Strasbourg swept that nonsense away. Actions for redress arising from death or grievous illness caused by asbestosis were claims about violations of the right to life – which necessarily require the payment of moral damages as part of the redress. But Maltese law bans moral damages in a civil action, so that action would have been egregious time-wasting futility. Maltese victims, Strasbourg reiterated, in the peculiar circumstances of this case, were perfectly entitled to bypass the civil courts and take their case directly to Europe. Malta again paid hefty damages.

The government also pleaded, in the Dimech (2015) and Borg (2016) cases, Dr David Camilleri leading in both, that an issue about the conflicting jurisprudence of the Constitutional Court in the matter of legal assistance during police interrogation, should have been first solved domestically. Strasbourg disagreed and accepted to enquire into the merits.

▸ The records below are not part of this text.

Decreased expression (1397):
RBM39, AP1G2, MIDEAS, DLGAP4, TUT7, RABEP2, CACNA1I, RIPK2, ZFP36L1, MKNK2, LGALS3, RAB21, SLC35D2, FCHO2, VRK2, PLEKHF2, COQ8A, MIER3, OTUD7B, TRA2A, GPAT3, GPR171, PDE2A, MEF2C, TNF,
TRAPPC14, WDR82, MRGPRE, H3-3B, HDAC10, CNRIP1, ERCC4, LDLRAD3, FMNL1, PPP1R15A, SRPK3, CFAP97, FCMR, FOSB, SH2B2, ELF4, ULK3, LY86, NFKB2, PRMT3, CHD1, CASP9, YPEL5, ANGEL2, MAP2K6,
PRKDC, TEP1, ANO6, BIN3, RNF14, ARPC5, ZBTB25, NIN, ATE1, SELL, ARHGAP25, TGIF1, EHMT1, SUSD3, STX6, FAM20B, LCK, SSH1, MAU2, APOBEC1, MAX, GRAP2, IKBKB, IER5, RASSF3,
ABLIM1, ZNF608, CCNL1, PIK3C2B, PGAP1, VAV1, IL24, RASSF2, MTM1, SWAP70, RAD9A, PMS1, DCUN1D1, NOXRED1, PHACTR4, ZBTB37, CARMIL1, PBX4, MRGBP, HHEX, PDLIM1, FOS, LST1, YPEL1, BTLA,
FAM111A, C2orf42, SNAPC3, CALHM6, WAS, RASAL3, PREX1, CSK, CLCF1, BMP2K, RECQL5, TBC1D1, UCKL1, PTPRC, ARAP1, EMID1, TTI1, SCAF8, FGR, MAP4K3, ARL8A, C17orf58, BTBD2, IL12A, TSC22D3,
SNX8, HCRTR2, ZNF318, STK17B, BCL2, FBXW10, XRN2, SNN, RNF138, KLHL14, MCOLN1, SLC26A1, EZR, IRAK3, CMPK2, KLHL6, STX17, USB1, INPP5F, PPM1M, CD83, RANBP6, SSH2, ANKS3, MADD,
C2orf68, CUL1, PLEKHM3, HCK, TMEM168, AKAP8, RMI1, FUS, TRMT1L, RPS6KA5, RSAD2, RNF216, SCML4, SYK, TRAF2, DPP4, MS4A2, CBFB, TOR3A, IRAK2, PPEF1, TEC, MIF4GD, KANSL1, CLK2,
POLD4, RASGEF1B, MSN, ATM, MFNG, MICAL1, R3HCC1L, GPR174, MBLAC2, CCDC50, APOBEC3H, PRXL2A, DDX5, SEC24B, ZBTB14, ACAP1, PIK3R1, GAD1, S1PR3, ZNF688, STRADA, SOX4, ZGPAT, PLEKHO1, ZNF597,
CNP, ENKUR, ORMDL1, RP2, CHD2, YTHDC1, WDR73, APBB1IP, ZDHHC13, DOCK2, THUMPD1, HDAC1, BBS2, ADCK2, SIRT7, DNAJC5, RNPEPL1, UBE2D2, RAC2, SLC15A4, PRPF39, LMBRD1, PCF11, ZNF740, PAN2,
C16orf54, TNFAIP8, SPNS2, RIOX2, GAB3, RWDD3, TADA3, CD55, TOP2B, PARD3, CRTC2, OTUD1, TPM3, CFP, CPSF7, DPH2, IRAG2, IRGC, KPNA1, PACS1, MORC3, KPNA4, WAC, E4F1, HEXB,
AKAP13, SPNS1, RGS18, NEK8, BICRAL, DENND5A, CCDC88C, FBXL3, CYB561D1, SH3TC1, MAP3K1, ANKRD13D, ABRAXAS2, SNRK, PLAUR, COG1, RIN3, GCNT1, IRF2BPL, SBK1, MAP3K14, MRTFA, TBC1D14, MAP4K2, CYTH4,
TPRG1L, KCNG1, C22orf39, BIN1, HERC3, CNTRL, SMC6, ESYT1, LRRC75A, FGD3, TRIM59, RBM6, PEAR1, PNPLA7, SPTBN1, KDM1B, ICOSLG, NUCB2, SMURF2, FCHSD1, MPRIP, LPCAT2, CHKA, MYL12B, TRIM35,
PLEKHA1, RCCD1, SIDT1, RHOF, UVRAG, CELF2, SMG9, DMAC2, TSPAN2, FUBP1, CD38, SP4, PRR14L, NAPSA, MFHAS1, INPP5K, PIK3IP1, FCER2, TACC1, KLHL5, MAST3, SOCS5, ORAI2, ABCA2, SPAG9,
TSPAN32, DBNL, SMAD2, MAP2K4, SPPL2B, IL40, UBA7, METTL17, CAPZB, ATAD2B, NCOA3, NRM, PYROXD1, CYB561A3, CR2, ARB2A, C19orf38, TRIM7, ADD3, GIGYF1, MPPE1, SLF2, LAMB3, TLE3, SAP25,
RHOH, TAFAZZIN, MYO1E, DPH5, CARNS1, UNC119, DENND2D, TP53BP1, CCM2, HARS2, ARHGAP26, CTSH, LPGAT1, TASOR, PIP4K2A, ZBTB18, CAPZA2, XPC, IRF2, HLA-DMA, NCF2, PLPP3, NCF4, TUBGCP5, CEP43,
TGFB1, GNAI3, RCSD1, FOXP1, DCLK2, CIZ1, DYNC1I2, CXCR5, NEMP2, AKT3, RNF130, TMEM64, LIMD2, TCP11L2, COMMD8, KLF4, TIGD2, CTSC, EPS15L1, ELF1, PPP1R13B, SNAP29, ARHGAP4, RTL6, NEURL3,
DDX31, NUDT19, INAFM2, SPTAN1, RNASE6, KBTBD7, RAP1GDS1, ARHGAP27, ZNF263, SENP7, HSPA8, CLK1, TET3, B3GNT5, PDCD4, RCOR3, NFATC3, HIF1A, RAB5B, AMDHD2, PRPF38B, CTSS, SNX11, RNF38, VIM,
CDKL1, RNF213, IQSEC1, RPS6KA4, PPM1K, LY9, HMG20A, GIMAP1, GRIPAP1, NDRG1, RHBDD2, MTERF3, RFX5, PXDC1, RBM5, THOC1, ZCCHC24, GSN, CARD11, MARCHF1, CDK13, TMEM230, KMT2C, TTC14, CHD6,
RASGRP2, STAT4, POLR3E, CASZ1, LIPE, ESCO1, PDCD1LG2, RUBCNL, CAMK2D, CD72, LPCAT1, CPSF3, NOTCH2, TESPA1, NCOR1, GALNT11, IFNGR1, RLF, SINHCAF, FBXL4, TDRD7, DGKZ, SURF2, ATP6V1B2, WASHC4,
PI4KA, UNC13D, B4GALT5, HERC4, CEMIP2, SMG1, CD53, ADAMTS6, CEACAM16, PARVG, PISD, ARID4B, HSF1, MCTP2, TERB1, MAFK, TIPE2, SLAMF1, SGPL1, CMTR1, STK11IP, PPM1E, NUAK2, NFKBIE, PANK1,
PLCL2, GALNT1, LRRK2, BTBD6, FOXO1, SLC14A1, RELB, RSF1, RIPOR2, AP1M1, DEGS2, FBXL5, MNT, ZBTB4, CD180, LYNX1, FMO5, TYROBP, ZNF654, CAMTA2, PRIMPOL, CARD6, FILIP1L, RPH3AL, TRIM14,
PIGR, ARID3B, TTYH3, GSDMD, EARS2, PLCB2, TBC1D5, IL17RA, HSPH1, SFXN3, CRLF3, IL9R, SNX29, ACSL1, STK26, ZNF638, TTC5, GPSM3, KAT6A, RFK, PLTP, DNM2, GNG10, GPR18, ALDH1B1,
KCTD10, NEDD4, TREML2, MBP, MYH9, JMJD7, ATXN3, N4BP3, MORF4L1, PIK3R4, PRKAB2, TMEM131L, NPEPL1, SNX30, ZCCHC2, TBX21, CYP27A1, WDFY2, AMPD3, TSC22D4, TOMM34, KBTBD2, IL2RG, SMARCD2, STK38,
TIA1, NFKBID, SPIC, SPIB, WDR1, CDC42SE1, RBM43, CARMIL2, RRAS2, TMX4, SACS, MZT1, ITGB7, MOB3A, METTL25B, ZNF592, PRKCE, CNN3, WLS, EXOC6, BLVRB, VASP, TTPAL, OGA, TTC7A,
KHNYN, PGLYRP2, GYPC, KYNU, MYO1F, ZBTB20, MYO9A, IRF5, LFNG, TMEM106B, PIP4P1, TMEM260, ZMIZ2, TPM4, GIMAP8, LTB, DDX6, PATJ, DHX30, ZNF644, LASP1, HOPX, LIMD1, CTPS2, NCKAP1L,
PWWP3A, COPG2, LGALS4, LBH, HAAO, MTERF2, OTULINL, PANK4, GADD45G, CRBN, ACP6, CCAR2, SCAF4, PPP1R12A, ELF2, ARHGAP45, RHBDF2, PARP1, PRKCB, RBM12B, TFEB, CZIB, MTPN, CDC40, BTG1,
TKFC, RING1, MAPK14, CLIC1, HLA-DOB, USP4, ALDH2, RBM38, BRWD1, RNF167, HES1, DOK3, ARHGEF2, MATR3, CTSO, PIGV, RGS19, BAZ2B, TMEM17, TENT5A, MRM1, RGL1, HDAC11, PTPN14, NAE1,
NOD1, SEMA4D, TTC3, SNX2, WWP2, ATP2B1, LAT2, JAK1, TCEA2, RSRC2, SLC44A2, SCARB2, TMSB4X, CD74, LLGL1, FYTTD1, AIF1, H3-3A, ASB13, RGS3, SP100, VPS37B, CIRBP, BEGAIN, CREBRF,
CDK19, ADRB2, ZBTB9, FAM43A, CCNT2, CAMKK2, CDYL2, ADI1, TM6SF1, KBTBD11, GPD2, DHX34, NFE2L2, APOE, CAPN1, SNRNP48, ROGDI, PNN, PECAM1, PSD, ADGRE1, JAML, FAM3C, APBA2, ANKFY1,
PGLYRP1, LRCH4, LAMP3, SYPL1, PRKD3, DNAJA1, NRROS, TAF7, FAAP100, RNF13, DENND6A, TMEM108, LCP1, DDX59, CD79B, CD86, BTBD1, WASHC2C, CNN2, ARHGAP24, IDUA, CCR7, TMC8, TOR4A, AKNA,
TANK, PDE7A, NSUN6, ITPRIP, FAM167A, PIGH, BIRC2, JUNB, ZNF518A, GUCD1, PSAP, BTRC, SH3BGRL3, ACAP2, PXK, GPBP1, ADCY7, NEDD9, PLD4, RICTOR, COLGALT1, BLK, CFAP96, EXTL1, SLC26A11,
RNF144A, DALRD3, CD40, ZNF12, SLC43A2, ACTR2, SOAT1, DUSP10, DOP1B, PER2, KLF3, WDR44, MYO1G, FMNL3, UBASH3B, KIF9, EVL, POLI, AKAP10, SELENOO, TEAD2, FES, STXBP3, C1orf159, CD2,
IDS, NADSYN1, CIITA, MIP, HLA-DQA1, KDM3A, LACC1, REL, MAP1S, EML4, NFKB1, SLC12A6, IZUMO1R, SAMD9L, SIGIRR, CCDC171, B3GNT8, ZBTB11, GRAMD1A, CASD1, EXOC7, SLC25A37, PACS2, PHC2, LTK,
VAV2, NCOA5, KMO, PKIB, LENG9, SLC9A7, TMC4, DMAC2L, GNS, MYLIP, HLA-DMB, CALHM2, MAP7, EPHX1, RARA, ENDOV, MAT2A, HPS3, EBF1, PTPN1, MARVELD2, PARP6, SRSF7, CPSF6, STAT6,
KMT5B, LDB1, IL27RA, BFSP2, FLNA, ANXA1, NFAM1, MYO7A, GPR137B, LACTB, TLR9, NCKIPSD, INIP, IL10RA, ZNF831, FCHSD2, SLC71A2, RNF2, CREB1, RUBCN, MARK2, DDX10, RASGRP1, NLRC3, RNF41,
LETMD1, ANKRD16, AHNAK, RAB10, TMEM63A, ARID4A, FOXJ2, PACC1, NRBP1, TRPS1, ZNF7, RAB11A, PRKACB, DMTF1, RFLNB, SLC4A11, RNF19B, ACSF2, ATG16L2, STAU1, CHST15, ANKRD37, RAP1B, SLC37A2, SIPA1,
FCGRT, PPTC7, SMPDL3A, FCRLA, D2HGDH, GPSM1, ZFP36, APPL2, XKRX, CYTH1, TRIM26, RAPGEF4, PPP3CA, PDLIM2, ABHD16A, PRPSAP2, ZCCHC7, OBI1, RETREG3, FFAR1, TRAK1, PRSS12, RABEP1, DENND6B, ILF3,
DENND1B, CCDC180, FERMT3, CXXC5, LTA, ZDHHC20, NPRL3, CCR6, STX7, ZUP1, RNF145, EPS8, CPM, ZEB2, GGPS1, TRIM21, RASA3, CNOT2, INTS4, UNC119B, PDE4B, BCL6, CRIP3, INTS8, ARMC3,
BCL7A, MARCKS, MALT1, CD22, LYL1, ZFYVE27, CCDC166, IKZF1, STAT5A, NCOA1, IL21R, C5orf34, SCN4A, SF3B1, MINDY2, BID, ZNF18, SMAD1, PDLIM7, CCDC126, PCDHA6, PFN1, STX2, SLC4A7, APBB3,
DENND4B, STAT1, LRCH1, SERINC4, PNRC2, HIP1R, CMTM3, ASDURF, AFF3, MYC, SCAPER, GLS, LPXN, P2RX4, B4GALNT1, ZNFX1, FBXW4, BRD3, HERC6, SH2D3C, DYRK2, TRIM11, CNPY3, N4BP2, IL4R,
AKAP8L, WDR47, LIMK2, MTPAP, PATZ1, ZNF839, TRIM36, SUPT20H, MAPK9, ELAC1, PNISR, CD2AP, AGK, GIT2, PCM1, HNRNPDL, S100A6, BRD10, TBKBP1, MARCHF7, BRAT1, SH3BP5, GDI1, VOPP1, NCF1,
ARFRP1, IFIT2, TAF1A, KIAA0040, LATS2, C12orf57, PLEKHA3, IRF2BP2, DGUOK, ACTG1, CYBB, BCL11A, IRF8, GPATCH2L, SGSH, PLEKHG2, NXF1, SMIM19, HSDL1, EHD3, PIK3AP1, KLHL18, KCTD13, UBXN11, MS4A4A,
DTX4, ICE2, LYN, ZDHHC23, SUSD1, PLEKHA2, STAG2, CHST3, ANKRD11, TNNI2, SGMS1, XAB2, CRYBG1, S1PR4, KDM3B, RBCK1, AS3MT, CCDC12, HIVEP2, SUGP2, IFI30, DOCK11, PRMT2, CERS4, IQGAP1,
LRRC57, SHISA5, POLD1, PARP3, CDH17, TGFBR2, ZFP36L2, XXYLT1, CBL, ARHGEF1, INPP5D, SRI, ADGRE5, BAZ1A, KDM2A, AIM2, BACH2, ZSCAN20, RABGAP1, B4GALT3, EHD1, JAKMIP1, CDKN2AIP, CABLES2, IFNGR2,
UBLCP1, TRAF5, MTSS1, RGL2, RBL2, FCRL5, ARHGEF3, AFG2B, ATP2C1, BHLHE40, NOC2L, IST1, BAHD1, MAPK11, TOP3B, FGD2, SMAP2, B3GNT7, ARMH3, UNC93B1, GPD1L, SS18L1, L3MBTL3, CDK17, SMIM14,
ASAP1, MCUR1, ZER1, MSL2, ARFGEF1, ZFP28, MKLN1, ZMYM2, ACTR3, ARHGAP15, CSDE1, ACKR2, PRICKLE3, STRADB, COBLL1, TLR6, TMEM229B, SESN1, RRM2B, NSMF, PTPRJ, TULP2, XYLT1, PSTPIP1, SASH3,
NT5DC1, SPICE1, LRRFIP1, GOPC, LONP2, ATP8A1, GUF1, ZNF346, RDH5, EPSTI1, FKBP15, MAP2K1, EVI2B, CIB1, ANKRD10, EGR3, MANBA, TAX1BP1, RAP2C, ACP5, STK10, TBC1D10C, SCAF11, IQCN, EEIG1,
MTA3, FAM13B, DNASE1L3, MAP4K5, EDARADD, MITD1, MYCBP2, ARHGAP17, TMEM243, LMO2, FHIP2B, EIF4B, RNF111, TEF, GGA2, GIMAP4, DUSP2, MARCKSL1, SAMD10, FCAMR, KDM7A, ZFP62, GPRASP1, USP11, CYRIB,
PPM1L, C19orf12, GRAMD4, ARMC10, DNAJC7, FRY, PEX6, CDC14A, RELCH, TRIM65, GANC, DEK, ETS1, FAM76B, HSH2D, SATB1, C19orf44, SMS, REST, NUDT16, ACSS1, PIBF1, MINK1, SCIMP, NUP160,
MX1, ELL3, VPS41, SIAH1, ING5, AHDC1, MYBPC2, KLF2, UBE2D1, ANXA2, PDXP, GPS2, SGK1, METTL14, RGS14, ITPR1, SCAI, AGPAT2, TAF13, HEATR6, PARP8, FBXL12, MACF1, NR4A1, L1CAM,
DUSP6, PNKP, SORL1, NR3C1, PANK2, GMFB, SNX5, TMUB1, KLF6, PWP2, CAMK1D, NUDT15, NAAA, CORO1A, JAK2, SNAPIN, CD84, RDH12, ASH1L, NXPE3, ADD1, AP1B1, CEP68, INPP5E, HLA-DOA,
CGGBP1, NABP1, PPP4R1, GALNT10, RASSF5, N4BP2L1, NLRC4, MBTD1, GMIP, CD200, MYO1C, NACAD, ZNF800, CD1D, EZH1, ABI1, CCR1, RTP4, PAPOLG, DNM1L, IER2, EGR1, DENND1C, OSM, TWF2,
SYNE2, LRRC61, VPS13A, ARRDC1, PPP1R18, UIMC1, ENTPD6, KLHL24, TMEM123, BANP, SH2B3, RGS2, STK4, SH3KBP1, PHF1, WHRN, GRK6, TAGAP, TK2, CSE1L, JARID2, SIKE1, KRAS, GBA2, TJP3,
VEZF1, MAVS, TXNIP, MAPK3, KIF21B, GPR146, LRIG2, CMTM6, GRIP2, MTMR12, ID3, TUT4, ANKRD44, FYCO1, ARAP2, PAX5, LSP1, ULK2, LPP, CYRIA, DGKQ, WSB1, CBX7, ZMYM6, S1PR1,
WIPF1, ABCA1, PTPN6, FAM149B1, ZFP2, PCMTD2, GPR183, IQCC, DGKA, PARP2, DAPP1, CAST, CDC42, PTS, SETD2, MOB1A, FOXP4, TLR1, DAZAP2, TRAF3IP3, NFATC1, KCNK13, DCAF8, ARHGEF18, DPP7,
THNSL1, SACK1F, MBNL1, CBLB, TMED8, CORO7, RAB19, GAPT, DOCK8, CD37, BANK1, TMOD3, USP25, STAP1, IFT140, LGALS8, CYBC1, HVCN1, MKS1, RALGAPA1, SGPP1, DNAJC14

Four cases culminating in Abdilla, (2018, Dr Yanika Bugeja), repeated that those alleging inhuman conditions of prison detention (similarly to illegality of immigrant detention), need not exhaust the inefficient remedy of applying to the constitutional courts. Straight to Strasbourg.  This followed Story, (2015, Ms Monika Gasiorowska), Pinon and others (2017, Drs Leontine Calleja, Fransina Abela and Kevin Dingli), Soto, 2017, (Dr Kevin Dingli).

The ECtHR decided its last Malta two cases, Tagliaferro and Coleiro, only recently. The Maltese constitutional courts earned yet another trashing in Strasbourg. The owners of expropriated property asked the constitutional courts for compensation. The court acknowledged the State’s obligation to pay, but instead of establishing the compensation, referred the victims to the Land Arbitration Board – which, incidentally, that very Constitutional Court had declared not to be an independent and impartial tribunal.

The lawyers, Prof. Refalo and Dr Pierre Lofaro, ignored the Constitutional Court’s injunction to try the LAB.

They took their clients’ case directly to Strasbourg, retrieving there the substantial compensation the constitutional courts had failed to award them.

That’s 16 Malta cases. But caution: the non-exhaustion ban still applies to Malta. It is only ‘waived’ by the Strasbourg court in cases similar to the above.

Giovanni Bonello served as judge at the European Court of Human Rights in Strasbourg for 12 years.